WHAT IS NEEDED >> Give back an exact copy of the lines in the records below, from the line that has "- SCN4A (sodium" through the line that has "- SLC39A14 (solute", and nothing besides.

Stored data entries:
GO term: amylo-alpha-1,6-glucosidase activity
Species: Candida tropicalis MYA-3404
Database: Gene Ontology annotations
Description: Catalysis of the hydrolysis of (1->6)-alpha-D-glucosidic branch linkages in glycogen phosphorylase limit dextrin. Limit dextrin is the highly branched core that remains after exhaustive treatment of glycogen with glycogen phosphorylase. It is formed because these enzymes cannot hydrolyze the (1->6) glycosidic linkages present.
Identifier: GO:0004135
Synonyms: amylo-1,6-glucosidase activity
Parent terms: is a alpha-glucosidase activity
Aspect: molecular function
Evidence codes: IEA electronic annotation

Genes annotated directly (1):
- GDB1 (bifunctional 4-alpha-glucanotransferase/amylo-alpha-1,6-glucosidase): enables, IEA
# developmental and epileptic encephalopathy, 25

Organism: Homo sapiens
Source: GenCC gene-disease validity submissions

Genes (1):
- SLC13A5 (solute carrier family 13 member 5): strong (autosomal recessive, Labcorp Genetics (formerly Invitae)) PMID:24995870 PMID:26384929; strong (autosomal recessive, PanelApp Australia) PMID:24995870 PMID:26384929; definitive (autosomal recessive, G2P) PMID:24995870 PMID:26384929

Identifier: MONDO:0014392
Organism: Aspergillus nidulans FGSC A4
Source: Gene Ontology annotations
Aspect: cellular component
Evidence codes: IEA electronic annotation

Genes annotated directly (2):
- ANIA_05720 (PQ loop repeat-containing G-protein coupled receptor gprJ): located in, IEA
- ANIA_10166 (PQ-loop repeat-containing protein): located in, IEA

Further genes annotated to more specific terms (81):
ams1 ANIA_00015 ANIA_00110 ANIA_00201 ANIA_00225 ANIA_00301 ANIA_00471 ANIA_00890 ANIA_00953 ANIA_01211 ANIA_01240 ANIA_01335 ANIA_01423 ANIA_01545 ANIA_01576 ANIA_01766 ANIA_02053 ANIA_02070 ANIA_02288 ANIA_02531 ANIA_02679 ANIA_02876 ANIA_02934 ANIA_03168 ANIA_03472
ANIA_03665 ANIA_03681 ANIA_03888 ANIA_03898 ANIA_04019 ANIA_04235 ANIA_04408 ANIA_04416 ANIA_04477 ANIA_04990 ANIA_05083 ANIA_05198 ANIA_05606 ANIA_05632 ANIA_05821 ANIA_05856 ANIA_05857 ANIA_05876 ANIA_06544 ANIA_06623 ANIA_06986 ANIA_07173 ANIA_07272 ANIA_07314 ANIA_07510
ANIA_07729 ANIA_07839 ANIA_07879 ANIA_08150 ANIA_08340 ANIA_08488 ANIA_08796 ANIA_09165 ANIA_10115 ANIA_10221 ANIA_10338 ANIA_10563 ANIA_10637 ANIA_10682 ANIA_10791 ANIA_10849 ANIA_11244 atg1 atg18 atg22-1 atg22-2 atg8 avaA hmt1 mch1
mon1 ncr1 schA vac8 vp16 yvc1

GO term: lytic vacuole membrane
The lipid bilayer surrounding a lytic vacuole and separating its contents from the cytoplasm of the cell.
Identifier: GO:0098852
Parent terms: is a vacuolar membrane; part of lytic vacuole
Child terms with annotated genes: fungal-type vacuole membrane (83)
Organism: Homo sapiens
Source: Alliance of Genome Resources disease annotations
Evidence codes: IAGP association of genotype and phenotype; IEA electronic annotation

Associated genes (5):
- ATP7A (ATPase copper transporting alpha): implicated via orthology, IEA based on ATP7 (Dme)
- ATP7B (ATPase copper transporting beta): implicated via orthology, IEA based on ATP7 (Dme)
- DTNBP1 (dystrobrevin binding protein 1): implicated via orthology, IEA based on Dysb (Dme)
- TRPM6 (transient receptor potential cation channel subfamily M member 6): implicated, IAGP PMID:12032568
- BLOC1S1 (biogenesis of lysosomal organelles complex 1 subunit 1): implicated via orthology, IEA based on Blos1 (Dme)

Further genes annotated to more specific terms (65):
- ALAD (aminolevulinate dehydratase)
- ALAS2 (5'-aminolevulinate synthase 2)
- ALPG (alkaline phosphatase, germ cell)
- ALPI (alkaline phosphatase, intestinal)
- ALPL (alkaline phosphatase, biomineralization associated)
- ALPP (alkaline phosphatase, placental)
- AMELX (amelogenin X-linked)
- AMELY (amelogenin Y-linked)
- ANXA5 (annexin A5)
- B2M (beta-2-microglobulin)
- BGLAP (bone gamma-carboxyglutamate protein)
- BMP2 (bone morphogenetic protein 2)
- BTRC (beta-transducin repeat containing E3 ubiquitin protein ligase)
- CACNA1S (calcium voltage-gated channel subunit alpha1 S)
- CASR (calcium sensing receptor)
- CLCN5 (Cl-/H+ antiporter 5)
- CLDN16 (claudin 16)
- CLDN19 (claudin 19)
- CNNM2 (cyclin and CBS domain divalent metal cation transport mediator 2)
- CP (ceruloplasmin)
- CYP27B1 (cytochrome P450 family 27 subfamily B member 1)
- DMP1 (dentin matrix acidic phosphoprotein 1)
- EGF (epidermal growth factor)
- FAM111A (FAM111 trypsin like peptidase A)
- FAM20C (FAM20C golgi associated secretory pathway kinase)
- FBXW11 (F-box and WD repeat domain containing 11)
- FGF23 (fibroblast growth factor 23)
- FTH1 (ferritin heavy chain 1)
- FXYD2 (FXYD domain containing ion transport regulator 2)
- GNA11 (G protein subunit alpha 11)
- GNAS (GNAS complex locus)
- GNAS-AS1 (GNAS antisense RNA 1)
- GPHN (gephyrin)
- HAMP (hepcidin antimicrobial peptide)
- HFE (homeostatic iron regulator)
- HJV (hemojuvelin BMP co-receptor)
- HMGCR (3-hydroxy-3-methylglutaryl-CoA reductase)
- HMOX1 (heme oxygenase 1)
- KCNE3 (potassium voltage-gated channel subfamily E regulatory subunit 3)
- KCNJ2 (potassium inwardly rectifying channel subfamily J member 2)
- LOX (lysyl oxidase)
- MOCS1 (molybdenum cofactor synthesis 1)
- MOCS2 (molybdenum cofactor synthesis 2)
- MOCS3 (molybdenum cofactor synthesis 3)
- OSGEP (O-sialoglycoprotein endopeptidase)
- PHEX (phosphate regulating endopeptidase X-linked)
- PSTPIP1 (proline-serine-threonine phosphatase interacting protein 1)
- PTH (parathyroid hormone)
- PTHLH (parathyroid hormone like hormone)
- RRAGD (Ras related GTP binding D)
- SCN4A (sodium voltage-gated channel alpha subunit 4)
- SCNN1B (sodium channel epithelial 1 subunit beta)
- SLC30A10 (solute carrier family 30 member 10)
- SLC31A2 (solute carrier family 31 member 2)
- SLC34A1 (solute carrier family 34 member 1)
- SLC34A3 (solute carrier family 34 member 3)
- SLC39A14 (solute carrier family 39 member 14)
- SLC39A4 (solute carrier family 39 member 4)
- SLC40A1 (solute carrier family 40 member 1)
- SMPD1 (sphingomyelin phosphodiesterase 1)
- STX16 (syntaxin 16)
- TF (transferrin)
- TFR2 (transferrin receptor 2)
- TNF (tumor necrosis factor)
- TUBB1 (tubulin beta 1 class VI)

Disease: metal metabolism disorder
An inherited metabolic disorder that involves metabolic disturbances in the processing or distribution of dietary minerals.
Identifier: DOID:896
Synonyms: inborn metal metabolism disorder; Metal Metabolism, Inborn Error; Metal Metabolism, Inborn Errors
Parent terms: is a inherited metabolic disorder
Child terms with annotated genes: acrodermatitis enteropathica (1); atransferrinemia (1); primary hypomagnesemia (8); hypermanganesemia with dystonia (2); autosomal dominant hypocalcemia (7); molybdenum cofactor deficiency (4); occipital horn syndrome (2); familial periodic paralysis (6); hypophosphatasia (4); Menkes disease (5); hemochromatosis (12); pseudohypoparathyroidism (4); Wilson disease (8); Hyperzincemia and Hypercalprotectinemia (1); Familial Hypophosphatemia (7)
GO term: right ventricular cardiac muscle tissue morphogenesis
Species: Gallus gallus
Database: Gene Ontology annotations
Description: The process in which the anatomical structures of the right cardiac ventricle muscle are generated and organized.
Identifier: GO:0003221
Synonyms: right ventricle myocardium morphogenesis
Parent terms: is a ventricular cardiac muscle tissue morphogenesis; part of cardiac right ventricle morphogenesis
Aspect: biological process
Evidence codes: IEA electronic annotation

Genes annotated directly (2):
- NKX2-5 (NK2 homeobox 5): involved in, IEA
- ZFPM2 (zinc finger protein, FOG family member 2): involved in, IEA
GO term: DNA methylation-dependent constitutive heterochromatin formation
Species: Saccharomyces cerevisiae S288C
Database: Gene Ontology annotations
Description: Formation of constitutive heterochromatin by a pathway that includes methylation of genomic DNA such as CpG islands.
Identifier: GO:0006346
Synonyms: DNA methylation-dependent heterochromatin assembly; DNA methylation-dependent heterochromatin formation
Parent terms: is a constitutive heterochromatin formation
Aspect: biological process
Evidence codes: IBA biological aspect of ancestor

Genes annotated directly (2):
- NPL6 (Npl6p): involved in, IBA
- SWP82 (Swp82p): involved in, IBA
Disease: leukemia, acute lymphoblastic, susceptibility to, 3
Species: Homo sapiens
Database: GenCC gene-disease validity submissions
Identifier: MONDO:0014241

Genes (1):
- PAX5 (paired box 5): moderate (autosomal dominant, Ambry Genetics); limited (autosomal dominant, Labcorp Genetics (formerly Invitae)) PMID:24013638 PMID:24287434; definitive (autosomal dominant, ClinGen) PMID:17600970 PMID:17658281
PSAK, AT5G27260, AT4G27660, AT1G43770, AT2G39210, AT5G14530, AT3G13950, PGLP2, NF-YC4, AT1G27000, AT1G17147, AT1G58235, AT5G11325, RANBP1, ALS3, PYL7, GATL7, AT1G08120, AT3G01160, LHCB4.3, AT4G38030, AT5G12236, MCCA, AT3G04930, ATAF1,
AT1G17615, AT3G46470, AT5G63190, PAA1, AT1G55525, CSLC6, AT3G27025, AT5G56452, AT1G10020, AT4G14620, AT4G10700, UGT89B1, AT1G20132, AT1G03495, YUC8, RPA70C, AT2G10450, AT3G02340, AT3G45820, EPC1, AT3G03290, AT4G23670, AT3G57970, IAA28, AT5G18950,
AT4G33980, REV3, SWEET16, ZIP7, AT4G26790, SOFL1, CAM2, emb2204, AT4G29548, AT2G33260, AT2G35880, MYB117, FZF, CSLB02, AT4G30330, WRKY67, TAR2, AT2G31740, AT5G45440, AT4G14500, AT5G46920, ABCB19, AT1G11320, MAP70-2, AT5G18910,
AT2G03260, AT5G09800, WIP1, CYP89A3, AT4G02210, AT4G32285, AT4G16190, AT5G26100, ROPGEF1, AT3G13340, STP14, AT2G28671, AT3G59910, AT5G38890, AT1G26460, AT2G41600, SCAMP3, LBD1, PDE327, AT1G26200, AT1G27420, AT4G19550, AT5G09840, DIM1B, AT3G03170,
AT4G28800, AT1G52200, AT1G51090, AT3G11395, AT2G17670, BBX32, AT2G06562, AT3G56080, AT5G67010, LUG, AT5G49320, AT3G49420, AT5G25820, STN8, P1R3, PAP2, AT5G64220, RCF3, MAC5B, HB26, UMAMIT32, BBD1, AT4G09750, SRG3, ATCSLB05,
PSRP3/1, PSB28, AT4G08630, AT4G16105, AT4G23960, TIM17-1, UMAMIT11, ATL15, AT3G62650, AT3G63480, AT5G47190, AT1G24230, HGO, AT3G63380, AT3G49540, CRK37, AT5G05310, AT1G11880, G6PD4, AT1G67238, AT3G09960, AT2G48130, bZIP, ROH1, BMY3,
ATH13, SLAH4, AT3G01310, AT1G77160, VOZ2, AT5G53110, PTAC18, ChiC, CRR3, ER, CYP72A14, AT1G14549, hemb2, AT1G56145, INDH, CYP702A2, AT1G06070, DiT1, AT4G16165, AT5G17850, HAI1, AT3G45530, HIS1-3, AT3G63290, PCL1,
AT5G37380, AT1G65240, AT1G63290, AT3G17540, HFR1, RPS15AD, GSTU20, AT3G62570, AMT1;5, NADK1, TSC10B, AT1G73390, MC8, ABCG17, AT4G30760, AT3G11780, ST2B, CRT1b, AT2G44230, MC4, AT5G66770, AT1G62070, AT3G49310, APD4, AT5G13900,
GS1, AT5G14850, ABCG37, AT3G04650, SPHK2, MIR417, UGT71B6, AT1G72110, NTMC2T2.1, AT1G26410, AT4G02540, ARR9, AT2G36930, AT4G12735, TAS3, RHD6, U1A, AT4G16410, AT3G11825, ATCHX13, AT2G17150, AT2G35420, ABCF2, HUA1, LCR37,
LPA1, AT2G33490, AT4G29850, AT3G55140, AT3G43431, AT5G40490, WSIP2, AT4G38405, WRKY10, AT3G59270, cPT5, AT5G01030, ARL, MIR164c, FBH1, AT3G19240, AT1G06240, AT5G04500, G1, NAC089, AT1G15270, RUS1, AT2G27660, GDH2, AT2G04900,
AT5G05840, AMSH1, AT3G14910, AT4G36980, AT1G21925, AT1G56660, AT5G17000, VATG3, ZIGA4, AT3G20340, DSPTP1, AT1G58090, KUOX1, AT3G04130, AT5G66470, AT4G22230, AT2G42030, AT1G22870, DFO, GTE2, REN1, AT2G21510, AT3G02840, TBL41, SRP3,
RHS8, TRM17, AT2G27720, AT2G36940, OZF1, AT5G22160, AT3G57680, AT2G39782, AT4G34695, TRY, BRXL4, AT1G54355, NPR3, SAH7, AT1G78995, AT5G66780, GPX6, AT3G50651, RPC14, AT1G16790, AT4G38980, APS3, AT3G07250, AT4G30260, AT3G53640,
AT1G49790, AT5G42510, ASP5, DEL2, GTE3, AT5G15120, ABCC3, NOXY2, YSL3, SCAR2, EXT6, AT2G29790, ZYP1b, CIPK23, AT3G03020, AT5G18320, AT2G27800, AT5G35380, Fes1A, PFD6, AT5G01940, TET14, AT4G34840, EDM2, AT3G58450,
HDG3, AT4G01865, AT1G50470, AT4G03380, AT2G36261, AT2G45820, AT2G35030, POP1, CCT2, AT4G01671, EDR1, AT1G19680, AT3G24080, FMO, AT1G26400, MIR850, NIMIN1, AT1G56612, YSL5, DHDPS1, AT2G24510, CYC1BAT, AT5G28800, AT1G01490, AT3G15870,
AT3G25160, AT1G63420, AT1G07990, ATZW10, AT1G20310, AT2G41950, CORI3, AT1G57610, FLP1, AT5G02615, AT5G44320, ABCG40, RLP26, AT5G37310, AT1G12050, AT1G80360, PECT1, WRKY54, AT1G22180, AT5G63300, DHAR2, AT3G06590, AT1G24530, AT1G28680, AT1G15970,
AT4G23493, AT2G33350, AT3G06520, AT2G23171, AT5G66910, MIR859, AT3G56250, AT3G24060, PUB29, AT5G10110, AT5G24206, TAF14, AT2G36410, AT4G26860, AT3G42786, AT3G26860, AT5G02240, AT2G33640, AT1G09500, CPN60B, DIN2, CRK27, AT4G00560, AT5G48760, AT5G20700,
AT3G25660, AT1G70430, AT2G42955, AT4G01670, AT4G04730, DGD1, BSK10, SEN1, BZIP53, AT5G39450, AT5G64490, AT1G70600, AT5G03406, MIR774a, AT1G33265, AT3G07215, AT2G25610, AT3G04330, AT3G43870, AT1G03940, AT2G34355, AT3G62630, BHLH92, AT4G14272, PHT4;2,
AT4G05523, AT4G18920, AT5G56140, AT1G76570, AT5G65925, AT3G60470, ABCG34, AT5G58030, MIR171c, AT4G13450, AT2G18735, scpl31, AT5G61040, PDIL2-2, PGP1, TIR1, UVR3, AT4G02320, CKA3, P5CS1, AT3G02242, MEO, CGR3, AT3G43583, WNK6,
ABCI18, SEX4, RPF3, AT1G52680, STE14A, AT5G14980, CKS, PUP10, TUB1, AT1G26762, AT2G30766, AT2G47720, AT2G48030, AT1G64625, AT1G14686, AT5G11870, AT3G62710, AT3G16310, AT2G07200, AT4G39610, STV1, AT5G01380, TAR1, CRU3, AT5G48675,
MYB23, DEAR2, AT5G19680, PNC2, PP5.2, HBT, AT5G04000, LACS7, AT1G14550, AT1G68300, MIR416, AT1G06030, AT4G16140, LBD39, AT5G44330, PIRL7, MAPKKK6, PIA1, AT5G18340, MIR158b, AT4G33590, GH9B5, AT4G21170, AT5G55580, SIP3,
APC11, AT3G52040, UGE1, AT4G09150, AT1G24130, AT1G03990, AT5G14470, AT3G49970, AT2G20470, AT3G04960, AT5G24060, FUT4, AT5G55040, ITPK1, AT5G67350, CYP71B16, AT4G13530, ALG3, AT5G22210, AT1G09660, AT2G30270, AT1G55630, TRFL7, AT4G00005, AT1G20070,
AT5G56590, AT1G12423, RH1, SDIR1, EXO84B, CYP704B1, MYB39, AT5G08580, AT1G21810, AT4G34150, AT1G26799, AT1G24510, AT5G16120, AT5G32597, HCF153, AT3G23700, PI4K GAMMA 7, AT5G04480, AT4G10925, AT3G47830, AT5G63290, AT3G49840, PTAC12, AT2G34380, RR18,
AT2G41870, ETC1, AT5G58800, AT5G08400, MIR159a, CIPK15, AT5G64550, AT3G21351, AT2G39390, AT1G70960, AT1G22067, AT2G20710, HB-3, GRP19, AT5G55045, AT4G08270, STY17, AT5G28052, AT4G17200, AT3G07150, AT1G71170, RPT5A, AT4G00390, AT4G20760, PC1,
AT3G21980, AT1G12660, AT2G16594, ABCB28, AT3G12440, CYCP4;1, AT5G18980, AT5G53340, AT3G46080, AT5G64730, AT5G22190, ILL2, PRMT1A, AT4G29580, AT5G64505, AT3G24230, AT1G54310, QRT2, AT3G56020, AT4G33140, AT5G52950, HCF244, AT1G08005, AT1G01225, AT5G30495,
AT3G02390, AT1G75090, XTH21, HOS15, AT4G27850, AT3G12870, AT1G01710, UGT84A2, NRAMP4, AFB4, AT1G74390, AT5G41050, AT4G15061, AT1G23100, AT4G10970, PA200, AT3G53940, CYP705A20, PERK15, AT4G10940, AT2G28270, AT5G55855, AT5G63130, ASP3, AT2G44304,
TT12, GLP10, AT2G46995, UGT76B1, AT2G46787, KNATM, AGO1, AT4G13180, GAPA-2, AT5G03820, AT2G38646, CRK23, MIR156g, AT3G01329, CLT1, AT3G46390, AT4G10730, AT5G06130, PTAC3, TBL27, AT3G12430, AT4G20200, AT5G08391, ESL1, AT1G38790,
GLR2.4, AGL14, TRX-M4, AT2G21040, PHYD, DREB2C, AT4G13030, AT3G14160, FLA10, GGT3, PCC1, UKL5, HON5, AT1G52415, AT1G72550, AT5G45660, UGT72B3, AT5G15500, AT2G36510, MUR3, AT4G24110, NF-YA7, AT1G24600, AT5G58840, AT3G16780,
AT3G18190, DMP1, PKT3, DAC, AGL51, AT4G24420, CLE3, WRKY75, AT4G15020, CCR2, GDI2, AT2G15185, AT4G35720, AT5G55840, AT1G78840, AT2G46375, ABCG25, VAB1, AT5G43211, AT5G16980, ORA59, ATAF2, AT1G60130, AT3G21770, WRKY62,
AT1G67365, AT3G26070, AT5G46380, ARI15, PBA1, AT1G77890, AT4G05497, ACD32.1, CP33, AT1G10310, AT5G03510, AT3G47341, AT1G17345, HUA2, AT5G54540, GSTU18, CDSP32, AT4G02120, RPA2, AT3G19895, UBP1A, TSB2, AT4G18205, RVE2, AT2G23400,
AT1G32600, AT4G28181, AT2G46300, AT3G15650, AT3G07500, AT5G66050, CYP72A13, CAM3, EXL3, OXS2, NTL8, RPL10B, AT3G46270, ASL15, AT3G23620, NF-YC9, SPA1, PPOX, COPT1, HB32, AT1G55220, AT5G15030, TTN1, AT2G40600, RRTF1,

EXERCISE SOLUTION >>
- SCN4A (sodium voltage-gated channel alpha subunit 4)
- SCNN1B (sodium channel epithelial 1 subunit beta)
- SLC30A10 (solute carrier family 30 member 10)
- SLC31A2 (solute carrier family 31 member 2)
- SLC34A1 (solute carrier family 34 member 1)
- SLC34A3 (solute carrier family 34 member 3)
- SLC39A14 (solute carrier family 39 member 14)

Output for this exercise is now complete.